When our children were younger we were fortunate enough to
live next door to wonderful people who loved them. They had a swimming pool and
our kids had standing invitations to swim. Our children became very strong swimmers
and we all enjoyed their pool. I am sure that I appreciated that wonderful
circumstance. I am also sure that I did not appreciate it enough. You see, all
the cleaning and maintaining of that pool went unnoticed by our whole family.
By the time we engaged with it all we saw was a sparkling blue watery playground.
Switch forward a few years and we moved from that home and
those neighbors. It was 1993 and we needed a larger home because we were all
getting larger. So we moved into a very nice home in a nice neighborhood on a
golf course with a swimming pool. Life raced along and career, school, church,
sports and a busy life consumed us all.
Along the way that swimming pool became my nemesis. I seemed
to need to constantly clean the miserable thing. I spent hours upon hours
brushing it down, removing leaves, vacuuming, shocking it, pouring $1,000’s in
chemicals into it and it would still be green and murky looking. Changing
pumps, filters and of course liners helped. I seemed to get more proficient in
the process and on occasion it would look sparkling, cool and inviting.
I admit getting into it and floating around on an inflated
apparatus was a very nice source of relaxation. We all sported some pretty
impressive tans in the summer. That is, when the weather permitted. I recall
many times when my kids were in high school and later, college they would plan
to have friends over to get into the pool and voila our semi tropical location
here in Florida would produce the afternoon thunderstorm and cancel all plans.

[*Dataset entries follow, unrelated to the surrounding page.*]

Genes (624): RTTN INTS3 KRT15 ELF4 STX6 GXYLT2 CWC22 IQSEC1 FMN1 BBS12 ITGB2 FHIP1A PICALM RAB35 PDCD6 CADPS2 NAIP CDH4 ATOX1 LETMD1 TLR4 GAPDH CEP85 VPS13D TFAP2C KIRREL3 CCDC124 SPRY2 KRCC1 SUSD1 TMEM151B GAREM2 HDAC11 METRNL ATG3 AP3M2 FYB1 BLTP1 SPMIP3 ZYX GNG4 EVC RIGI RAC2 COG6 GTF2A1 CD300A STS PINK1 ERO1B TRIM8 RNF227 CPA3 BRD1 GLRX5 PSMA5 RRP8 TTC19 FGL2 SLAMF7 CALHM6 NPHS2 BAG5 KCTD6 USP37 RGS9 ANK3 ASPN PGAM1 UTP18 RNF34 FABP6 CCDC18 GLOD4 FCHO1 AKT1 MLF1 GABPB2 MAMLD1 CALM1 ZNF532 IKZF4 CD82 GPAT3 TMEM168 CNN1 MATCAP2 DMXL2 MRPS11 EIF5B NBDY UNC80 CLPB MED31 MBP PHKA2 PKHD1L1 ADD1 JAKMIP3 PITPNM3 ADAMTSL4 NOTCH1 CEP152 SCN8A NCLN PREP NYX OGA TEKTIP1 DTHD1 PDE6D ICOS ZBTB40 ALDH1A1 SNX19 SAMSN1 ARHGAP22 ARNT KDR EXOC3L2 MYCBP2 CDCA2 RBM3 PDLIM7 GTF2I WDR64 GFPT1 ZFYVE9 ADGRG3 MTDH MIER2 MRPL24 WAS FBRS TXN2 WIPF3 ILKAP LLGL1 SGSH LRRC23 DHX35 B9D1 ARHGAP5 CFP CELF6 ACVR2B PRUNE1 ACADVL LRRN3 PGK1 C3AR1 CACNA1D DYSF KIAA0513 CCNB1 SPIRE2 VTCN1 RASSF5 ADAMTS18 CRACDL TTC27 KIF4A GOLGA3 TFEC QTRT2 ABTB1 COG7 SCGB1A1 DYNLT5 PIP4K2B MAFB TAL1 TRA2A CSF3R MAD2L1 KDM4B ITPKC EPGN INTS4 DLG1 OR52B2 LITAF SRI SMC1A DHX58 ANKRD13D EPB41L3 ZNF592 ALOX15 ISCU TMEM134 THAP6 TM4SF5 SENP7 DIDO1 TBC1D8 TEX2 MAP7D1 TSLIG3C KIF7 CA11 HAS2 HS3ST6 DENND5A FRMD8 ITGB1BP1 MACROH2A1 PLPP2 SH3BP5L NOC3L ZRANB3 PLOD1 CPED1 DACH1 AVIL ALKBH5 TPM4 TBC1D10A PARG GATAD2A CFAP141 NTAN1 BAHCC1 KLHL20 TMEM26 SIL1 TSPAN7 PXN DERA FOXK2 SLA CCL2 CRLS1 SANBR NBEA CPO AGTR2 ZSCAN20 LASP1NB WNT9A INTS12 THAP9 UBA1 CEL GPI TMEM186 PDIA6 CYBRD1 TRIM56 SLC35G1 RAB3IL1 ST13 FOCAD RAB10 SYP ISCA1 CHCT1 SCYL3 RFFL RABAC1 TRIB2 CLDN20 UVRAG COX17 AQP9 CENPC TMLHE SQOR HS6ST1 CFHR5 STARD8 DHX33 PTX3 EIF4EBP2 SPOP SMUG1 NFAM1 PTMS IL13 LCK WNT11 SUSD3 EXOSC1 TSSC4 GGT5 PHF11 MYO16 APPL2 SNX6 ERCC4 BRIP1 STAM ARID3B CLDN1 FAM234B NACC2 COL23A1 SOCS1 ABCC3 TSGA10 SLC1A1 QRSL1 LMTK2 NSMCE2 UBE2D1 PEPD DGKD ELL EDNRB DLAT FCN1 SYTL3 TTC3 CCDC12 CAPN6 KDM1B MRPL13 VXN GP1BA ODR4 FGF23 DAB2 SMARCA2 PXDN VPS54 INSR MYO18A GRAMD2B LIMS1 EIF4EBP3 DAGLB SLC4A9 CORIN PAFAH1B1 MAP7 SYNPO TRIM17 ZCCHC14 HSD17B1 CCNQ TSN INPP4B MKNK1 MSR1 YME1L1 AGPAT1 HSF5 MAP2 SLC35B3 GOLGA7B THBS1 KCNK9 LHB SUPT5H TNS1 VASP SLC2A1 SLC16A10 SLC5A1 PRC1 SLC16A6 BSCL2 DDX42 PTGES THAP12 OLFM4 FANCD2OS LRBA FCRL3 NLRC3 GNG11 KPTN MICOS13 IQSEC2 HIPK4 SLC26A6 INSM1 ATM CTF1 CFAP20 RESF1 FLVCR2 GOPC CHMP3 CD200 RAB21 BCKDHB EMB DAAM2 RARS2 USP18 TASP1 NIBAN3 DEPTOR CLVS2 FBLN5 COPZ1 ARMCX2 SYNE1 MGMT KIF24 PALB2 ZNF696 CACUL1 POP7 ZFP36L2 CHCHD7 CYP2U1 PPP2R5C TGFA SLC28A3 FCGR3A FRMD4A IL5 P2RX5 OSBPL1A CAPN3 DDX17 CEBPA ATP10B GIN1 ACAD9 TFCP2L1 AKR1A1 TEX35 UCMA MCTP2 PFDN1 RAB20 RNF157 PARP12 SLC37A3 SEPTIN6 TMEM217 RAP1GAP2 BARD1 CMTM4 TTC13 MAP4K2 UBE2G2 SIK1 GUCA1B ANPEP CHST12 FAM120B ZNF750 MTURN MAPK1IP1L RXRA RUFY1 SYN1 ZNF333 NFIC ERRFI1 CCDC30 NDUFA7 DDX3X PHACTR4 HAS1 MED14 APPBP2 PLEKHA8 C1QTNF6 PTCH1 CCDC186 ZBTB7B GOLGA5 BUB1 PXDC1 DGKZ SLC20A2 CYTH4 NDE1 VIM CHIC2 SEC24A OTUD1 CNTN3 GFOD2 PKN3 STX1B SMG8 KIAA0825 ZSCAN29 KIF1C SDCBP S1PR1 TMX1 SOBP MAP1LC3A COPB2 MIX23 TH DIPK1A XKR8 BNC2 SACK1G POLR1F MORN3 PLB1 TNRC18 MED21 HYPK MSLN CFL2 CD48 KBTBD7 STRN DPY19L3 NUSAP1 POLG2 FUNDC2 FGF7 USP21 TOP2A SLC6A6 VPS35 GLMP ENPP3 ELFN1 BDH2 ACTN3 KIF6 HSPBAP1 GYS1 ADORA1 EQTN TLE3 MARCHF8 CBR4 SOX10 GSE1 MYO10 ZFP36L1 DIAPH3 DTL ZGRF1 TSNARE1 CEP55 RAVER1 BCL11B TUBA1A LYPD1 PCDHA13 TMPRSS9 INSIG2 PIGM TBC1D16 ARHGAP20 JADE2 HIF1A PGRMC2 LAT HSD11B1 TRIM10 KPNA2 CMSS1 LPIN1 TSPAN12 RBM34 FCHO2 ZNF646 NSUN2 H2BC5 APBB2 HTR1F TBX19 HEATR6 KCNJ16 CCL8 ALOX15B PSPH CACTIN CABP1 ISYNA1 TERB2 CD101 RUNDC1 BPGM EBF4 SLC2A3 ASPH ZNF277 NECTIN3 CAMK2G DMP1 PLEKHA6 RAB30 FAP DGKH ITM2C NTSR1 MBD1 RAB31 WDPCP FAM107B ZNF319 TANGO6 L3MBTL2 SOCS7 ZACN ATP8B2 RPS6KA1 RAP1A COMMD1 CENPF ATRNL1 FAM184B B3GALT9 FGR GASK1B RFWD3 MAOB BCL2 PM20D1 IL12B DNMT3A DZIP1 IQGAP3 NFX1 ELOA RUMY1 LARP7 CCDC25
Column: 40104_2026_1500_MOESM8_ESM.xlsx-Sa__PCIT_output-var1
Paper: PMC9250184
Gene lists read by software from the paper's tables and supplementary files (Rummagene). Names were converted to human gene symbols, whatever the organism studied; row order is not kept.

Column: 12859_2022_4800_MOESM2_ESM.csv--Differentially_methylated_regions_and_their_annotations; 12859_2022_4800_MOESM2_ESM.csv--Unnamed_6
Caption: The dataset consisted of 46 male White Leghorn chickens (Gallus gallus). The experiment involved 0–**2**  Additional file 2. Differentially methylated regions and their annotations. List of differentially methylated regions (DMR) with their corresponding genetic annotation terms. The first column (“SYMBOL”) represents the abbreviated gene name of the methylated region; those which say “annotated” plus a number means that the symbol for that particular DMR was not available; the second column (“Gene ID”) represents the ENSEMBL gene ID; the third column (“Description”) represents the description of the DMR (NA for those not available); the fourth column (“Chromosome””) represents the chromosome in which the DMR is located; the fifth column (“Location”) represent the location in the chromosome of each particular DMR (chromosome number repeated); the seventh column
Genes (37): AGO1, ARHGAP26, ARHGEF28, BOP1, CANX, CDK18, CWC25, DGKD, DOCK11, DOCK5, EEPD1, EFR3B, FBN1, GNAO1, GPR141, LRP5, MIP, MYH11, NRXN1, OCLN, PCSK2, PLXNA2, POP5, PRKN, SCHIP1, SELENOI, SHISA2, SKOR2, SLC60A1, STAT3, TPST2, TRMT10A, TTLL9, VGLL4, XRCC4, ZBTB48, ZDHHC18

Column: 12859_2022_4800_MOESM1_ESM.csv--Unnamed_1
Caption: searches. These arcs and their average probability values of being part of the top **1**  Additional file 1. Arcs and their corresponding probabilities of being part of a high scoring network.List of arcs identified between differentially methylated regions and with the stress condition, with their corresponding probabilities of being part of a high scoring network. The first column (“arc”) is an arbiratry numbering for the arc;the second column (“from”) represents the parent node for each arc (arcs from); the third column (“to”) represents the child node for each arc (arcs to); the third column (“Average.Probablity”) represents the average probability value for each arc of being part of a high scoring network
Genes (14): ARHGAP26, BOP1, CANX, EFR3B, FBN1, OCLN, PLXNA2, SCHIP1, SHISA2, SLC60A1, TRMT10A, VGLL4, XRCC4, ZDHHC18

Column: 12859_2022_4800_MOESM1_ESM.csv--Unnamed_2
Genes (21): BOP1, CWC25, DGKD, DOCK5, EEPD1, FBN1, GNAO1, LRP5, MIP, OCLN, PLXNA2, POP5, SELENOI, SHISA2, SKOR2, STAT3, TPST2, TRMT10A, TTLL9, XRCC4, ZBTB48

During prolonged hot weather periods the water in the pool felt like lukewarm
bath water.
Then there is the capital investment side of it. After I
became a real estate broker, later in life, I learned that a pool is a neutral
asset. There are as many people who would hate a pool as there are who would
love a pool when it came time to market your property. On top of that is the liability
associated with owning a pool. I have a fence around my property. However I
added a $2,000 kiddy fence put there by an acquaintance in the fence business
who gave me a “deal” on it.
Along the way a beloved pet, Maggie, drowned in it. I still
have nightmares about pulling her out of it. That was almost 10 years ago in
2010. Also there is the financial shock of having to replace liners at $5,000 a
clip.
The liners seem to have a life span of 10 years. I replaced
one in 1996 at that cost. Of course we were pretty engaged in getting into it at
that point in time. Then in 2006 with our three children pretty much moved out,
married with children, etc. I decided that the thing I wanted most of all was
to fill it in. I had the man with his back hoe on the road practically when my
wife sat me down and showed me videos of our last July Fourth holiday. Of
course that occurred around our pool. Watching our little grandchildren splashing
around in the pool was more than I could resist. I not only replaced the liner
but built a much nicer, concrete deck around it and added some other amenities
at a cost of $10k plus.
Well, we took a great vacation to the Smokeys back in
August. When we got back I noticed that the pool was down about a foot. We were
in the midst of one of the worst heat wave droughts in 50 years so I felt
perhaps it was just intense evaporation. So I put in the hose and got it back
up only to find it down another foot in a couple of days. I did not even bother
to look for the leak. Liner is now 13 years old so it is beyond its life span.
It is impossible to find someone to do any kind of work around
your house. So I spent almost 6 weeks
and finally got two disparate bids. As I put out the word my wife and daughters
were distraught. My grandchildren became militant. However, no one swam in the pool
at all this past summer. It was time and it became a done deal.
Now that it is done, I experience some unexpected pangs of emotion.
At the same time I cannot prevent myself from smiling and occasionally breaking out in
glee. Yet, also I find myself with a little sadness and nostalgia. My ownership
of this pool now spans more than 25 years. I assess that passage of time. My
three children have graduated, married and given me grandchildren. I retired
from a 30 year career and started a second career. Filling in the pool sort of
becomes a simile for the passage of that time. As the albatross hung around the
neck of the ancient mariner in the Coleridge poem the pool has hung around mine.
I wonder if the mariner ever got rid of his albatross? I surely have mine and
in due time when the summer sun beats down and I am swimming in my daughter’s
pool I will never have any regrets for cutting that bird loose.